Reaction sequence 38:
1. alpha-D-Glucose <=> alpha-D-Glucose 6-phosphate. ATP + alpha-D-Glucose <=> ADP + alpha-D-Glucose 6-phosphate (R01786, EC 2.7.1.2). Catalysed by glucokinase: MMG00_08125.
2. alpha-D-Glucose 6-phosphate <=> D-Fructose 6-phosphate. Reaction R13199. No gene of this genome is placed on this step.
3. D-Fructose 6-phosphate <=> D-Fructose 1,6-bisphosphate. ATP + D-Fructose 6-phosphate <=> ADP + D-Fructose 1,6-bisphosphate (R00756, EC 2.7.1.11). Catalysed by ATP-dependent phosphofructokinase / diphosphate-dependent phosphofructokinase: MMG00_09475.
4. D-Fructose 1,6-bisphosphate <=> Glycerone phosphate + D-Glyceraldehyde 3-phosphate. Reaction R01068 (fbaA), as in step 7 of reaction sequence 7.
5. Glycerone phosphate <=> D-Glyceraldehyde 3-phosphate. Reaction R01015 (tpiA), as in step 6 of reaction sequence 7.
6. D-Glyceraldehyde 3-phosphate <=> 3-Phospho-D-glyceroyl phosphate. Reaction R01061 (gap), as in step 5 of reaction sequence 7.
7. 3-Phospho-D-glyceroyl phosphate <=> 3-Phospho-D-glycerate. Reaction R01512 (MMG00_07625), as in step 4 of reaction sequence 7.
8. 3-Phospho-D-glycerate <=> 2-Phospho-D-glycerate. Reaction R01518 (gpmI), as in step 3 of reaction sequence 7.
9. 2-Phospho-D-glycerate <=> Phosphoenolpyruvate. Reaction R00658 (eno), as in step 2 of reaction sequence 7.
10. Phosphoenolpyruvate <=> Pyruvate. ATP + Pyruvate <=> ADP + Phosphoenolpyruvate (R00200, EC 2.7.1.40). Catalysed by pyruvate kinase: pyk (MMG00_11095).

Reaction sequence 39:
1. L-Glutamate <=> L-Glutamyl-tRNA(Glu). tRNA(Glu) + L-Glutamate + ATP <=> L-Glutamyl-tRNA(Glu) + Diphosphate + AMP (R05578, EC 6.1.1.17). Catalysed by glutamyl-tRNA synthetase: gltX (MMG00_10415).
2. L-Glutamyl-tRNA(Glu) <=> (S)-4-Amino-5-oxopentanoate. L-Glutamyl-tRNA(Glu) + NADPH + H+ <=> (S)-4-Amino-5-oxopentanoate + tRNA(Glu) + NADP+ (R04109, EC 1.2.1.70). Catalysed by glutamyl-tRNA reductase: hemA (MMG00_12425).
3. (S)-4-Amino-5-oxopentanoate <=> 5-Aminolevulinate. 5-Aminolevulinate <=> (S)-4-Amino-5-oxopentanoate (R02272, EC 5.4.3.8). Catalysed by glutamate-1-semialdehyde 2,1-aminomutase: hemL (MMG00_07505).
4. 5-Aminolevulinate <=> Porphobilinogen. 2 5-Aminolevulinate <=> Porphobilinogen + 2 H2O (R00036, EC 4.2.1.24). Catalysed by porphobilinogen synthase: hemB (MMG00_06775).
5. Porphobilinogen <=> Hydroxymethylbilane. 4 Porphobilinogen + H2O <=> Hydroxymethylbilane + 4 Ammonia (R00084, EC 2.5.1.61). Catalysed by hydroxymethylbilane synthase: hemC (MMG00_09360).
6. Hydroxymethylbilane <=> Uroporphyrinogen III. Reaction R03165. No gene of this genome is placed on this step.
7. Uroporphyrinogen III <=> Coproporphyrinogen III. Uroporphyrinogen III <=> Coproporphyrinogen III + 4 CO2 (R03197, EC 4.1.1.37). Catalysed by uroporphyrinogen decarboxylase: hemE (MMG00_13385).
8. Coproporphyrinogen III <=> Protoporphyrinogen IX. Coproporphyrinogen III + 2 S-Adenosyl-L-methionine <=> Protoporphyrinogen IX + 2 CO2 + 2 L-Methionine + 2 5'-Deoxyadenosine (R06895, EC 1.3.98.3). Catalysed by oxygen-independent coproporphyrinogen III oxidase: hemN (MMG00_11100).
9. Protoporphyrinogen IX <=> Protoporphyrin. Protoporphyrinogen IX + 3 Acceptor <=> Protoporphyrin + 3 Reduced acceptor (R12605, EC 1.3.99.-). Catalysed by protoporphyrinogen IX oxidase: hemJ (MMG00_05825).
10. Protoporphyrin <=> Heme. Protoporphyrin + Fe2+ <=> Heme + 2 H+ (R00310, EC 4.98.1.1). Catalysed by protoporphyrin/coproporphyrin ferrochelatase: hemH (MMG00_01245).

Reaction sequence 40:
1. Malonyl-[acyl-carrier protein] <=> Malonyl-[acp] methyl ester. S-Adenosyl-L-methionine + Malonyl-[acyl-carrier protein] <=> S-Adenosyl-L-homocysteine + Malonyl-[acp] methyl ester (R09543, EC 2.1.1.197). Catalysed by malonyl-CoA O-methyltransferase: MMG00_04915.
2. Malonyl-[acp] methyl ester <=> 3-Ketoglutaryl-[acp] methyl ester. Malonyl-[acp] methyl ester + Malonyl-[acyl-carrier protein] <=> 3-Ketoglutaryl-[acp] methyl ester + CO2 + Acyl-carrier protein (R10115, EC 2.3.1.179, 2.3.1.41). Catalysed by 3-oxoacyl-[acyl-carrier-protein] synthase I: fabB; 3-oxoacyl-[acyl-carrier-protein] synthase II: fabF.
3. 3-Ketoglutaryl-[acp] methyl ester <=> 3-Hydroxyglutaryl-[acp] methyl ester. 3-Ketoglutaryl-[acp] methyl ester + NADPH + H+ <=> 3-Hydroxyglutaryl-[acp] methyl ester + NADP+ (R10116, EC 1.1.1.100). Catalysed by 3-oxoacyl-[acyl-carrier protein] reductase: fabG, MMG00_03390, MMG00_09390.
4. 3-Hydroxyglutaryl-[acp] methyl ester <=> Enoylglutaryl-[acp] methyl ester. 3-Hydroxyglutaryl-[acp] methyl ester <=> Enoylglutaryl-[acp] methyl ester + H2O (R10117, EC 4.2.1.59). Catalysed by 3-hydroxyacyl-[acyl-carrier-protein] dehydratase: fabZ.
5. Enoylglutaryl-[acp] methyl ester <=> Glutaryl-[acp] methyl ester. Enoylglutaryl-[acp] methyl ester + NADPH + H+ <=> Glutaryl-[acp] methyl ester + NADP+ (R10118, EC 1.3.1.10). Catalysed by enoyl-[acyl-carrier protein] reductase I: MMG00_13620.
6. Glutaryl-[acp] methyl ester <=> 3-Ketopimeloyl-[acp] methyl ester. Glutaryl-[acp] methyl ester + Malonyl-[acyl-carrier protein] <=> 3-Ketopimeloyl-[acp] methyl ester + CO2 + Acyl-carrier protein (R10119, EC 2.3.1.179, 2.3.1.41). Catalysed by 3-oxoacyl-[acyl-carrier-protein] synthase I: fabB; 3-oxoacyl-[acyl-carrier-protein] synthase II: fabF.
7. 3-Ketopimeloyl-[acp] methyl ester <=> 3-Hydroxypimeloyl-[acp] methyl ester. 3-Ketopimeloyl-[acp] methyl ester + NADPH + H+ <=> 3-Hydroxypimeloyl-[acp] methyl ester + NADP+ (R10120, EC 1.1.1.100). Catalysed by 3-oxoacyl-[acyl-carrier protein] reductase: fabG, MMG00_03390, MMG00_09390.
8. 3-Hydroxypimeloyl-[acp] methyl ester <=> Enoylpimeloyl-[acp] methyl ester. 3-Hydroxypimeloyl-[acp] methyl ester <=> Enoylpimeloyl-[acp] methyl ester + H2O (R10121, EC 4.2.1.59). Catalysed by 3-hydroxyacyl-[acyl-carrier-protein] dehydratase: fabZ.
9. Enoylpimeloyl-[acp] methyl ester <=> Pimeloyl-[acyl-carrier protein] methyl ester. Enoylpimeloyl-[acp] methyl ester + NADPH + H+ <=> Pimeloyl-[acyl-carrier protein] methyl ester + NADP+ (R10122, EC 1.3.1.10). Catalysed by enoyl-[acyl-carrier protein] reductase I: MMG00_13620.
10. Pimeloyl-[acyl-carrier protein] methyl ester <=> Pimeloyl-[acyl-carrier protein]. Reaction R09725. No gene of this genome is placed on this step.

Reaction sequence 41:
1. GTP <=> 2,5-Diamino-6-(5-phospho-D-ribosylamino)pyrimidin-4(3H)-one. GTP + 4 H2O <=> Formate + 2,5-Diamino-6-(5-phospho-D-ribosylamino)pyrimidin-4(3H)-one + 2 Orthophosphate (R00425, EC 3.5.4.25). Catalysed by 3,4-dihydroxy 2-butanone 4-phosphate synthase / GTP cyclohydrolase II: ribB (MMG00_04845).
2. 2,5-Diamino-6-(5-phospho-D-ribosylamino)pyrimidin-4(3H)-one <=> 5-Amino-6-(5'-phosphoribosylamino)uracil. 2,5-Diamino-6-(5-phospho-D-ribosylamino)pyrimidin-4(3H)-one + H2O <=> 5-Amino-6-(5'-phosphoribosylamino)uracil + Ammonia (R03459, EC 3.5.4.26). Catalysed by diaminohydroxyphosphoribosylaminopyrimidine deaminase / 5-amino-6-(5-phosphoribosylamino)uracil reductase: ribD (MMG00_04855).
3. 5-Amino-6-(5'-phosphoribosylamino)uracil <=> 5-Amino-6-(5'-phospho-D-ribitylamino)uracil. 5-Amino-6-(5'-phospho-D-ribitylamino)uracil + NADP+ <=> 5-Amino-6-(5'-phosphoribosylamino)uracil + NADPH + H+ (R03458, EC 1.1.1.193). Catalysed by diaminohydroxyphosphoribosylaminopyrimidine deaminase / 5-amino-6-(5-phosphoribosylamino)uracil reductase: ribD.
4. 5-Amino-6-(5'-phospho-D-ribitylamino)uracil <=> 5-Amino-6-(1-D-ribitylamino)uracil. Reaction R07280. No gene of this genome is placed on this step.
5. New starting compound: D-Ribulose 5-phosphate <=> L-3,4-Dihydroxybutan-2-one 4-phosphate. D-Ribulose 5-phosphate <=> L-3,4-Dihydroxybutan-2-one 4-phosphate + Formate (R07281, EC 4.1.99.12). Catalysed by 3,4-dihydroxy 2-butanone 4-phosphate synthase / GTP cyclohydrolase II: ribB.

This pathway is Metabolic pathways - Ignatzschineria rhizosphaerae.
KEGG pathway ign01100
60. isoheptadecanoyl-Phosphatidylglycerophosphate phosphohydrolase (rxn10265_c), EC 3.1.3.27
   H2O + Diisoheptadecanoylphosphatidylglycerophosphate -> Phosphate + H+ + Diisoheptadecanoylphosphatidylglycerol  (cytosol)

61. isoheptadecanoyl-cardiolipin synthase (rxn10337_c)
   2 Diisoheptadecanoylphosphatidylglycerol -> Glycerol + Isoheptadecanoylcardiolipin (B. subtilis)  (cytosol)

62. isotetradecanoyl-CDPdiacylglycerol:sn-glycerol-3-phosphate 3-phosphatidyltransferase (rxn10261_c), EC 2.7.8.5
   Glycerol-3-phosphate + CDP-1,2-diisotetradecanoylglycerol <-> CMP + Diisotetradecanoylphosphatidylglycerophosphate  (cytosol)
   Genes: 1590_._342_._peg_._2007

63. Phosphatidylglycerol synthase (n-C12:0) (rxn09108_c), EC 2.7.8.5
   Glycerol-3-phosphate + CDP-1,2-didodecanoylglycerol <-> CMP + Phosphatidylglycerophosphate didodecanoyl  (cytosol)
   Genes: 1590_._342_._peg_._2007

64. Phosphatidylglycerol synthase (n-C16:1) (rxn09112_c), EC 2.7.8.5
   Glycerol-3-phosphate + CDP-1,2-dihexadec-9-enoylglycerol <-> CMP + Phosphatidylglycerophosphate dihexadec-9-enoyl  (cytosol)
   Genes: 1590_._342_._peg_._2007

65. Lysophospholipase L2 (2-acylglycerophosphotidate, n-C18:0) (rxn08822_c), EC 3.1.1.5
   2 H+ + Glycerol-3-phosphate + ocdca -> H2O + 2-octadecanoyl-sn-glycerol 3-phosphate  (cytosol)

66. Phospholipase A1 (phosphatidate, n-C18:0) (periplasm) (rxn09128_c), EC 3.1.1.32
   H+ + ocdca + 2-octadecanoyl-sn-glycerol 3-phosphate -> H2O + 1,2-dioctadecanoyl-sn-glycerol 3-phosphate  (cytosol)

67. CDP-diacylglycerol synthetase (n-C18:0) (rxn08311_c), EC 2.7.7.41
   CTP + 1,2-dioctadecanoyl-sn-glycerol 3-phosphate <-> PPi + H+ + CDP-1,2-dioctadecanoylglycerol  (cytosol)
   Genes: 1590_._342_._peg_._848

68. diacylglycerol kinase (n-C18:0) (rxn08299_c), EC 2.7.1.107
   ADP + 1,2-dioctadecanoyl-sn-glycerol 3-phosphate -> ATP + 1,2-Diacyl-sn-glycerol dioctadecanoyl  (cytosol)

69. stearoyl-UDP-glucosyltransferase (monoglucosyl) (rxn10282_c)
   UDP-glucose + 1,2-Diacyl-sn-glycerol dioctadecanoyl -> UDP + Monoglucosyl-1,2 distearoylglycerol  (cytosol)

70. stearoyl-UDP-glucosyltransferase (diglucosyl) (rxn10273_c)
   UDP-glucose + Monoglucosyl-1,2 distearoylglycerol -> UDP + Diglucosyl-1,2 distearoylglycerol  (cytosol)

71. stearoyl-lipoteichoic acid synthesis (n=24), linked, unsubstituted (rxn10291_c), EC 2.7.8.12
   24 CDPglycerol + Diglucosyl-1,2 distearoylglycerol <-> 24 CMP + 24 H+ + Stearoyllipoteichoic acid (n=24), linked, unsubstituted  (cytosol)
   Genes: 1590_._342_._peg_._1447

- YOUR TASK
Your answer must consist only of the lines from the start of the records above through the line with "3. (S)-4-Amino-5-oxopentanoate <=>", each retyped exactly.

- EXERCISE RESPONSE
Reaction sequence 38:
1. alpha-D-Glucose <=> alpha-D-Glucose 6-phosphate. ATP + alpha-D-Glucose <=> ADP + alpha-D-Glucose 6-phosphate (R01786, EC 2.7.1.2). Catalysed by glucokinase: MMG00_08125.
2. alpha-D-Glucose 6-phosphate <=> D-Fructose 6-phosphate. Reaction R13199. No gene of this genome is placed on this step.
3. D-Fructose 6-phosphate <=> D-Fructose 1,6-bisphosphate. ATP + D-Fructose 6-phosphate <=> ADP + D-Fructose 1,6-bisphosphate (R00756, EC 2.7.1.11). Catalysed by ATP-dependent phosphofructokinase / diphosphate-dependent phosphofructokinase: MMG00_09475.
4. D-Fructose 1,6-bisphosphate <=> Glycerone phosphate + D-Glyceraldehyde 3-phosphate. Reaction R01068 (fbaA), as in step 7 of reaction sequence 7.
5. Glycerone phosphate <=> D-Glyceraldehyde 3-phosphate. Reaction R01015 (tpiA), as in step 6 of reaction sequence 7.
6. D-Glyceraldehyde 3-phosphate <=> 3-Phospho-D-glyceroyl phosphate. Reaction R01061 (gap), as in step 5 of reaction sequence 7.
7. 3-Phospho-D-glyceroyl phosphate <=> 3-Phospho-D-glycerate. Reaction R01512 (MMG00_07625), as in step 4 of reaction sequence 7.
8. 3-Phospho-D-glycerate <=> 2-Phospho-D-glycerate. Reaction R01518 (gpmI), as in step 3 of reaction sequence 7.
9. 2-Phospho-D-glycerate <=> Phosphoenolpyruvate. Reaction R00658 (eno), as in step 2 of reaction sequence 7.
10. Phosphoenolpyruvate <=> Pyruvate. ATP + Pyruvate <=> ADP + Phosphoenolpyruvate (R00200, EC 2.7.1.40). Catalysed by pyruvate kinase: pyk (MMG00_11095).

Reaction sequence 39:
1. L-Glutamate <=> L-Glutamyl-tRNA(Glu). tRNA(Glu) + L-Glutamate + ATP <=> L-Glutamyl-tRNA(Glu) + Diphosphate + AMP (R05578, EC 6.1.1.17). Catalysed by glutamyl-tRNA synthetase: gltX (MMG00_10415).
2. L-Glutamyl-tRNA(Glu) <=> (S)-4-Amino-5-oxopentanoate. L-Glutamyl-tRNA(Glu) + NADPH + H+ <=> (S)-4-Amino-5-oxopentanoate + tRNA(Glu) + NADP+ (R04109, EC 1.2.1.70). Catalysed by glutamyl-tRNA reductase: hemA (MMG00_12425).
3. (S)-4-Amino-5-oxopentanoate <=> 5-Aminolevulinate. 5-Aminolevulinate <=> (S)-4-Amino-5-oxopentanoate (R02272, EC 5.4.3.8). Catalysed by glutamate-1-semialdehyde 2,1-aminomutase: hemL (MMG00_07505).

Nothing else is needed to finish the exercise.